Background and Motivation
Edge computing platforms host multiple applications from different tenants, creating complex security challenges around resource sharing and isolation. As edge infrastructure becomes more prevalent for 5G/6G network functions and latency-sensitive applications, ensuring strong security boundaries between co-located workloads becomes critical.
The core challenge is twofold: infrastructure providers need guarantees that applications cannot escape their execution boundaries or access unauthorized resources, while application developers require assurance that neither infrastructure providers nor other tenants can access or tamper with their deployments. This mutual distrust model demands robust isolation mechanisms that go beyond traditional container boundaries.
Trusted Execution Environments (TEEs) like Intel SGX offer hardware-based isolation through secure enclaves, enabling confidential computing where code and data remain protected even from privileged system software. For network functions specifically, technologies like jBPF provide secure, sandboxed execution of network processing logic. These approaches can be integrated into orchestration frameworks to provide verifiable security guarantees as part of Service Level Agreements.
Expected Outcomes
This thesis will design and implement secure orchestration mechanisms for network functions and applications in edge environments. The research will explore integration of TEE technologies (particularly SGX enclaves) into edge orchestration workflows, enabling applications to specify security requirements in their deployment SLAs.
Key focus areas include:
- Designing SLA specifications that capture security requirements including enclave execution, memory encryption, and attestation policies.

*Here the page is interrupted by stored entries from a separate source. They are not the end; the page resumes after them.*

# Cardiolipin Biosynthesis CL(20:5(5Z,8Z,11Z,14Z,17Z)/14:0/22:5(4Z,7Z,10Z,13Z,16Z)/14:0) (SMP0229503)

Organism: Homo sapiens
Category: Metabolite Pathway / Metabolic

## Summary
Cardiolipin (CL) is an important component of the inner mitochondrial membrane where it constitutes about 20% of the total lipid composition. It is essential for the optimal function of numerous enzymes that are involved in mitochondrial energy metabolism (Wikipedia). Cardiolipin biosynthesis occurs mainly in the mitochondria, but there also exists an alternative synthesis route for CDP-diacylglycerol that takes place in the endoplasmic reticulum. This second route may supplement this pathway. All membrane-localized enzymes are coloured dark green in the image. First, dihydroxyacetone phosphate (or glycerone phosphate) from glycolysis is used by the cytosolic enzyme glycerol-3-phosphate dehydrogenase [NAD(+)] to synthesize sn-glycerol 3-phosphate. Second, the mitochondrial outer membrane enzyme glycerol-3-phosphate acyltransferase esterifies an acyl-group to the sn-1 position of sn-glycerol 3-phosphate to form 1-acyl-sn-glycerol 3-phosphate (lysophosphatidic acid or LPA). Third, the enzyme 1-acyl-sn-glycerol-3-phosphate acyltransferase converts LPA into phosphatidic acid (PA or 1,2-diacyl-sn-glycerol 3-phosphate) by esterifying an acyl-group to the sn-2 position of the glycerol backbone. PA is then transferred to the inner mitochondrial membrane to continue cardiolipin synthesis. Fourth, magnesium-dependent phosphatidate cytidylyltransferase catalyzes the conversion of PA into CDP-diacylglycerol. Fifth, CDP-diacylglycerol--glycerol-3-phosphate 3-phosphatidyltransferase synthesizes phosphatidylglycerophosphate (PGP). Sixth, phosphatidylglycerophosphatase and protein-tyrosine phosphatase dephosphorylates PGP to form phosphatidylglycerol (PG). Last, cardiolipin synthase catalyzes the synthesis of cardiolipin by transferring a phosphatidyl group from a second CDP-diacylglycerol to PG. It requires a divalent metal cation cofactor.

## Reactions among these elements
1. Dihydroxyacetone phosphate + NADH => Glycerol 3-phosphate + NAD; catalyst: Glycerol-3-phosphate dehydrogenase [NAD(+)], cytoplasmic (GPD1)
2. Eicosapentaenoyl-CoA + Glycerol 3-phosphate => Coenzyme A + LysoPA(20:5(5Z,8Z,11Z,14Z,17Z)/0:0); catalyst: Glycerol-3-phosphate acyltransferase (GPAM)

## Proteins
Glycerol-3-phosphate dehydrogenase [NAD(+)], cytoplasmic (GPD1, P21695); 1-Acyl-sn-glycerol-3-phosphate acyltransferase epsilon (AGPAT5, Q9NUQ2); Phosphatidate cytidylyltransferase 2 (CDS2, O95674); CDP-diacylglycerol--glycerol-3-phosphate 3-phosphatidyltransferase, mitochondrial (PGS1, Q32NB8); Phosphatidylglycerophosphatase and protein-tyrosine phosphatase 1 (PTPMT1, Q8WUK0); Cardiolipin synthase (CRLS1, Q9UJA2); Glycerol-3-phosphate acyltransferase

## Genes in the diagram
GPAM

## Metabolites
Coenzyme A; Cytidine monophosphate; Cytidine triphosphate; Dihydroxyacetone phosphate; Eicosapentaenoyl-CoA; Glycerol 3-phosphate; Hydrogen Ion; LysoPA(20:5(5Z,8Z,11Z,14Z,17Z)/0:0); NAD; NADH; PA(20:5(5Z,8Z,11Z,14Z,17Z)/14:0); PG(16:0/16:0); Phosphate; Pyrophosphate; Tetradecanoyl-CoA ; Water

## References
PMID 16678169, PMID 21173190, PMID 22409430, PMID 16460752, PMID 24549054, PMID 7772607, PMID 14702039, PMID 17974005
blankName (bioengtaltech/eciYali5-GEM): Porphyrin and chlorophyll metabolism
Organism: Yarrowia lipolytica CLIB122
13 reactions and 14 genes.

reaction | equation | compartment | EC | gene rule | PMID
porphobilinogen synthase | 2 5-aminolevulinate + 42.2693 prot_Q6C0Y3 → H+_p+1 + 2 H2O + porphobilinogen | cytoplasm | - | YALI0F20790g | -
uroporphyrinogen decarboxylase (uroporphyrinogen III) | 4 H+_p+1 + uroporphyrinogen III + 0.234908 prot_Q6CDC5 → coproporphyrinogen III + 4 CO2 | cytoplasm | - | YALI0C01716g | -
coproporphyrinogen oxidase (O2 required) | 2 H+_p+1 + oxygen + coproporphyrinogen III + 73.5118 prot_Q6C438 → 2 H2O + protoporphyrinogen + 2 CO2 | cytoplasm | - | YALI0E29975g | -
hydroxymethylbilane synthase | H2O + 4 porphobilinogen + 41.0522 prot_Q6C097 → 4 ammonium + preuroporphyrinogen | cytoplasm | - | YALI0F26609g | -
uroporphyrinogen-III synthase | preuroporphyrinogen + 0.219596 prot_Q6C2A4 → uroporphyrinogen III + H2O | cytoplasm | - | YALI0F09449g | -
uroporphyrinogen methyltransferase | uroporphyrinogen III + 2 S-adenosyl-L-methionine + 0.436762 prot_Q6CI67 → H+_p+1 + 2 S-adenosyl-L-homocysteine + precorrin-2 | cytoplasm | - | YALI0A01133g | -
sirohydrochlorin dehydrogenase | NAD + precorrin-2 + 1.4951 prot_Q6C695 → H+_p+1 + NADH + sirohydrochlorin | cytoplasm | - | YALI0E11385g | -
sirohydrochlorin ferrochetalase | sirohydrochlorin + iron + 1.77501 prot_Q6C695 → 3 H+_p+1 + siroheme | cytoplasm | - | YALI0E11385g | -
protoporphyrinogen oxidase | 3 oxygen [mitochondrion] + 2 protoporphyrinogen [mitochondrion] + 0.72183 prot_Q6C826 [cytoplasm] → 6 H2O [mitochondrion] + 2 protoporphyrin [mitochondrion] | several | - | YALI0D23331g | -
ferrochelatase | iron [mitochondrion] + protoporphyrin [mitochondrion] + 2.66925 prot_Q6C140 [cytoplasm] → 2 H+_p+1 [mitochondrion] + ferroheme b [mitochondrion] | several | - | YALI0F19470g | -
5-aminolevulinate synthase | L-glycine [mitochondrion] + succinyl-CoA [mitochondrion] + H+_p+1 [mitochondrion] + 25.8515 prot_Q6CCW0 [cytoplasm] → 5-aminolevulinate [mitochondrion] + CO2 [mitochondrion] + CoA [mitochondrion] | several | - | YALI0C06083g | -
Heme O synthase | H2O [mitochondrion] + ferroheme b [mitochondrion] + farnesyl diphosphate [mitochondrion] + 93.6051 prot_Q6C0L2 [cytoplasm] → diphosphate [mitochondrion] + heme o [mitochondrion] | several | - | YALI0F23727g | -
heme O monooxygenase | NADH [mitochondrion] + heme o [mitochondrion] + oxygen [mitochondrion] + 0.618142 prot_Q6C0H5 [cytoplasm] + 0.553407 prot_Q6CEL0 [cytoplasm] + 0.192893 prot_Q6CFZ5 [cytoplasm] → H2O [mitochondrion] + NAD [mitochondrion] + heme a [mitochondrion] | several | - | YALI0B14839g and YALI0F24651g and YALI0B02222g | -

- Implementing orchestration support for scheduling workloads on TEE-capable hardware and managing enclave lifecycle.
- Evaluating secure network function execution using jBPF for lightweight, isolated packet processing.
- Analyzing performance overhead of security mechanisms and trade-offs between isolation strength and resource efficiency.
The work can extend into 6G network function security and Intent-based Machine Learning (IML) aspects for intelligent security policy management.